An international competition among professional men’s football clubs, the Peace King Cup has been held in Korea every two years since 2003. This event has grown in prestige, and the 2009 games will be hosted by Spain in Andalusia. This is a major step into one of the heartlands of professional football. Enthusiasts will be able to view the games on television from around the world.

Peace King Cup draws public attention to the needs and challenges of creating a culture of peace, and the proceeds are used to support worthy projects in many countries. The first and second place winners in the 2007 competition, the Olympique Lyonnais (France) and the Bolton Wonderers (Liverpool, UK), each donated $50,000 for sports projects.

Peace Queen Cup

The Peace Queen Cup draws top national teams in women's football.

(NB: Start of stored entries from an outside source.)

Oscillatoria-nigro-viridis (paromita98/RECONSTRUCTION-OF-GENOME-SCALE-METABOLIC-MODEL): GDP-L-fucose biosynthesis I (from GDP-D-mannose)
Organism: an organism or community that the file does not name
4 reactions and 2 genes.

1. GDP-mannose 4,6-hydro-lyase (GDP-4-dehydro-6-deoxy-D-mannose-forming), EC 4.2.1.47
   GDP-mannose => H2O + GDP-4-dehydro-D-rhamnose  (cytosol)
   Genes: NC_019729_1_2762052_2763068 or NC_019729_1_5853820_5854752
   KEGG R00888; MetaNetX MNXR100377

2. GDP-L-fucose:NADP+ 4-oxidoreductase (3,5-epimerizing), EC 1.1.1.271
   NADP + GDP-L-fucose <=> H+ + NADPH + GDP-4-dehydro-D-rhamnose  (cytosol)
   KEGG R05692; MetaNetX MNXR100108

3. rxn04865, EC 1.1.1.271
   GDP-4-dehydro-D-rhamnose <=> GDP-4-keto-6-L-deoxygalactose  (cytosol)
   KEGG R07059; MetaNetX MNXR110768

4. rxn04866, EC 1.1.1.271
   H+ + NADPH + GDP-4-keto-6-L-deoxygalactose <=> NADP + GDP-L-fucose  (cytosol)
   KEGG R07060; MetaNetX MNXR110769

The 2008 tournament takes place in Suwon, Korea, from June 14 to 21. This is the second Peace Queen Cup event since its start in 2006. Many strong teams are participating in the event, including the U.S., Brazilian, Canadian teams, which are ranked first, fourth, and ninth, respectively by FIFA. The other five teams are Argentina, Australia, Italy, Republic of Korea, and New Zealand. Many Korean football fans are excited at the prospect of watching these teams play.

The competition is preceded by a fashion show and pop music concert. A Forum on Asian Women’s Sports at Gyeong-gi University features participants from 13 Asian nations discussing the status of Asian women's sports, especially women's football, and prospects for further development.

The Star Cup


The Star Cup offers well-known actors, journalists, and media celebrities an opportunity to play football competitively for a public purpose. Fans are responding to this Korean-based tournament, which is more widely watched than many FIFA matches. Audiences are eager to see their favorite 'stars' play. Proceeds help support football programs in conflict-torn nations such as Liberia.

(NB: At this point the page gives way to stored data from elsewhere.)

122. isohexadecanoyl-Phosphatidylglycerophosphate phosphohydrolase, EC 3.1.3.27
   H2O + Phosphatidylglycerophosphate (14-methylpentadecanoyl, iso-C16) → Phosphatidylglycerol (14-methylpentadecanoyl, iso-C16) + phosphate  (cytosol)
   Genes: (SEHB_RS01140 or WP_000154063.1) or (SEHB_RS05695 or WP_000948651.1)
   MetaNetX MNXR28727

123. isohexadecanoyl-CDPdiacylglycerol-serine O-phosphatidyltransferase, EC 2.7.8.8
   CDP-1,2-diisohexadecanoylglycerol (14-methyl-pentadecanoyl, iso-C16) + L-serine → CMP + H+ + Phosphatidylserine (14-methyl-pentadecanoyl, iso-C16)  (cytosol)
   Genes: SEHB_RS21755
   MetaNetX MNXR28688

124. isohexadecanoyl-phosphatidylserine decarboxylase, EC 4.1.1.65
   H+ + Phosphatidylserine (14-methyl-pentadecanoyl, iso-C16) → CO2 + Phosphatidylethanolamine (14-methyl-pentadecanoyl, iso-C16)  (cytosol)
   Genes: SEHB_RS20785
   MetaNetX MNXR28694

125. isoheptadecanoyl-glycerol-3-phosphate O-acyltransferase, EC 2.3.1.15
   Glycerol 3-phosphate + fa11coa, Iso-C17:0 CoA Isoheptadecanoyl-CoA → 1-isoheptadecanoyl-sn-glycerol 3-phosphate (15-methyl-hexadecanoyl, iso-C17) + CoA  (cytosol)
   Genes: (WP_001272784.1 or SEHB_RS15590) or (SEHB_RS22645 and SEHB_RS13020)
   MetaNetX MNXR28662

126. isoheptadecanoyl-1-acylglycerol-3-phosphate O-acyltransferase, EC 2.3.1.51
   1-isoheptadecanoyl-sn-glycerol 3-phosphate (15-methyl-hexadecanoyl, iso-C17) + fa11coa, Iso-C17:0 CoA Isoheptadecanoyl-CoA → CoA + 1,2-diisoheptadecanoyl-sn-glycerol 3-phosphate (15-methyl-hexadecanoyl, iso-C17)  (cytosol)
   Genes: SEHB_RS12850
   MetaNetX MNXR28672

127. isoheptadecanoyl-phosphatidate cytidylyltransferase, EC 2.7.7.41
   CTP + H+ + 1,2-diisoheptadecanoyl-sn-glycerol 3-phosphate (15-methyl-hexadecanoyl, iso-C17) → CDP-1,2-diisoheptadecanoylglycerol (15-methyl-hexadecanoyl, iso-C17) + Diphosphate  (cytosol)
   Genes: SEHB_RS21330 or WP_000922422.1
   MetaNetX MNXR80501

128. isoheptadecanoyl-CDPdiacylglycerolsn-glycerol-3-phosphate 3-phosphatidyltransferase, EC 2.7.8.5
   CDP-1,2-diisoheptadecanoylglycerol (15-methyl-hexadecanoyl, iso-C17) + Glycerol 3-phosphate → CMP + H+ + Phosphatidylglycerophosphate (15-methyl-hexadecanoyl, iso-C17)  (cytosol)
   Genes: SEHB_RS20430 or WP_001160192.1
   MetaNetX MNXR28716

129. isoheptadecanoyl-Phosphatidylglycerophosphate phosphohydrolase, EC 3.1.3.27
   H2O + Phosphatidylglycerophosphate (15-methyl-hexadecanoyl, iso-C17) → Phosphatidylglycerol (15-methyl-hexadecanoyl, iso-C17) + phosphate  (cytosol)
   Genes: (SEHB_RS01140 or WP_000154063.1) or (SEHB_RS05695 or WP_000948651.1)
   MetaNetX MNXR28722

130. isoheptadecanoyl-CDPdiacylglycerol-serine O-phosphatidyltransferase, EC 2.7.8.8
   CDP-1,2-diisoheptadecanoylglycerol (15-methyl-hexadecanoyl, iso-C17) + L-serine → CMP + H+ + Phosphatidylserine (15-methyl-hexadecanoyl, iso-C17)  (cytosol)
   Genes: SEHB_RS21755
   MetaNetX MNXR28683

131. isoheptadecanoyl-phosphatidylserine decarboxylase, EC 4.1.1.65
   H+ + Phosphatidylserine (15-methyl-hexadecanoyl, iso-C17) → CO2 + Phosphatidylethanolamine (15-methyl-hexadecanoyl, iso-C17)  (cytosol)
   Genes: SEHB_RS20785
   MetaNetX MNXR28689

132. Glycerol-3-Phosphate Dehydrogenase (NAD), EC 1.1.1.94
   Glycerol 3-phosphate + NAD+ ⇌ Dihydroxyacetone phosphate + H+ + NADH  (cytosol)
   Genes: SEHB_RS08130 or SEHB_RS08130
   MetaNetX MNXR2438

133. Alkaline Phosphatase, EC 3.1.3.1
   Dihydroxyacetone phosphate + H2O → glycerone + phosphate  (cytosol)
   Genes: WP_000985539.1 or WP_000217908.1
   MetaNetX MNXR662

134. Acyl-CoA:glycerone-phosphate O-acyltransferase
   Acyl coenzyme A + Dihydroxyacetone phosphate ⇌ 1-acylglycerone 3-phosphate(2-) + CoA + H+  (cytosol)
   Genes: SEHB_RS15315 or WP_001122767.1

135. glycerol-3-phosphate dehydrogenase (NADP), EC 1.1.1.94
   Glycerol 3-phosphate + NADP+ → Dihydroxyacetone phosphate + H+ + NADPH  (cytosol)
   Genes: SEHB_RS08130 or SEHB_RS08130
   Rhea 11099; KEGG R00844; MetaNetX MNXR99877

136. glycerol-3-phosphate dehydrogenase (ubiquinone-8), EC 1.1.99.5
   Glycerol 3-phosphate + Ubiquinone-8 → Dihydroxyacetone phosphate + Ubiquinol-8  (cytosol)
   Genes: WP_000448179.1
   MetaNetX MNXR69074

137. glycerol-3-phosphate dehydrogenase (menaquinone-8), EC 1.1.99.5
   Glycerol 3-phosphate + Menaquinone 8 → Dihydroxyacetone phosphate + Menaquinol 8  (cytosol)
   Genes: SEHB_RS07255 or ((SEHB_RS10280 or WP_000667146.1) and SEHB_RS10275)
   MetaNetX MNXR26706

138. glycerol-3-phosphate dehydrogenase (demethylmenaquinone-8), EC 1.1.99.5
   2-Demethylmenaquinone 8 + Glycerol 3-phosphate → 2-Demethylmenaquinol 8 + Dihydroxyacetone phosphate  (cytosol)
   Genes: SEHB_RS07255 or (SEHB_RS10275 and (SEHB_RS10280 or WP_000667146.1))
   MetaNetX MNXR69075

139. glycerol 3 phosphate dehydrogenase FAD irreversible
   FAD + Glycerol 3-phosphate → Dihydroxyacetone phosphate + FADH2  (cytosol)
   Genes: (WP_000667146.1 or SEHB_RS10280) or SEHB_RS07255 or SEHB_RS10275 or WP_000448179.1

140. Phosphatidylserine syntase (n-C14:0), EC 2.7.8.8
   CDP-1,2-ditetradecanoylglycerol + L-serine → CMP + H+ + phosphatidylserine (ditetradecanoyl, n-C14:0)  (cytosol)
   Genes: SEHB_RS21755
   MetaNetX MNXR69813

141. Phosphatidylserine decarboxylase (n-C14:0), EC 4.1.1.65
   H+ + phosphatidylserine (ditetradecanoyl, n-C14:0) → CO2 + phosphatidylethanolamine (ditetradecanoyl, n-C14:0)  (cytosol)
   Genes: SEHB_RS20785
   MetaNetX MNXR69802

142. N-Acyl-L-amino-acid amidohydrolase
   N-Acyl-L-amino acid + H2O ⇌ R total + H+ + L-2-Amino acid  (cytosol)
   Genes: WP_001277825.1

143. diacylglycerol kinase (n-C12:0), EC 2.7.1.107
   1,2-Diacyl-sn-glycerol (didodecanoyl, n-C12:0) + ATP → ADP + H+ + 1,2-didodecanoyl-sn-glycerol 3-phosphate  (cytosol)
   Genes: WP_000002900.1 or SEHB_RS15595
   MetaNetX MNXR94179

144. diacylglycerol kinase (n-C14:0), EC 2.7.1.107
   1,2-Diacyl-sn-glycerol (ditetradecanoyl, n-C14:0) + ATP → ADP + H+ + 1,2-ditetradecanoyl-sn-glycerol 3-phosphate  (cytosol)
   Genes: WP_000002900.1 or SEHB_RS15595
   MetaNetX MNXR94180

The "Nine Million Campaign" of the United Nations High Commission for Refugees (www.ninemillion.org) was created in 2006 in partnership with corporate sponsors Nike and Microsoft, with the noble goal of giving more than nine million children around the world better access to education, sports, and technology.

In short, the athletic initiatives are creating models for peace by building bridges across cultural differences through sports. They link the marketing of global sporting events to the everyday needs of youth struggling to find positive expression in life through sports. By promoting constructive and healthy lifestyles among the youth, the path to peace is broadened.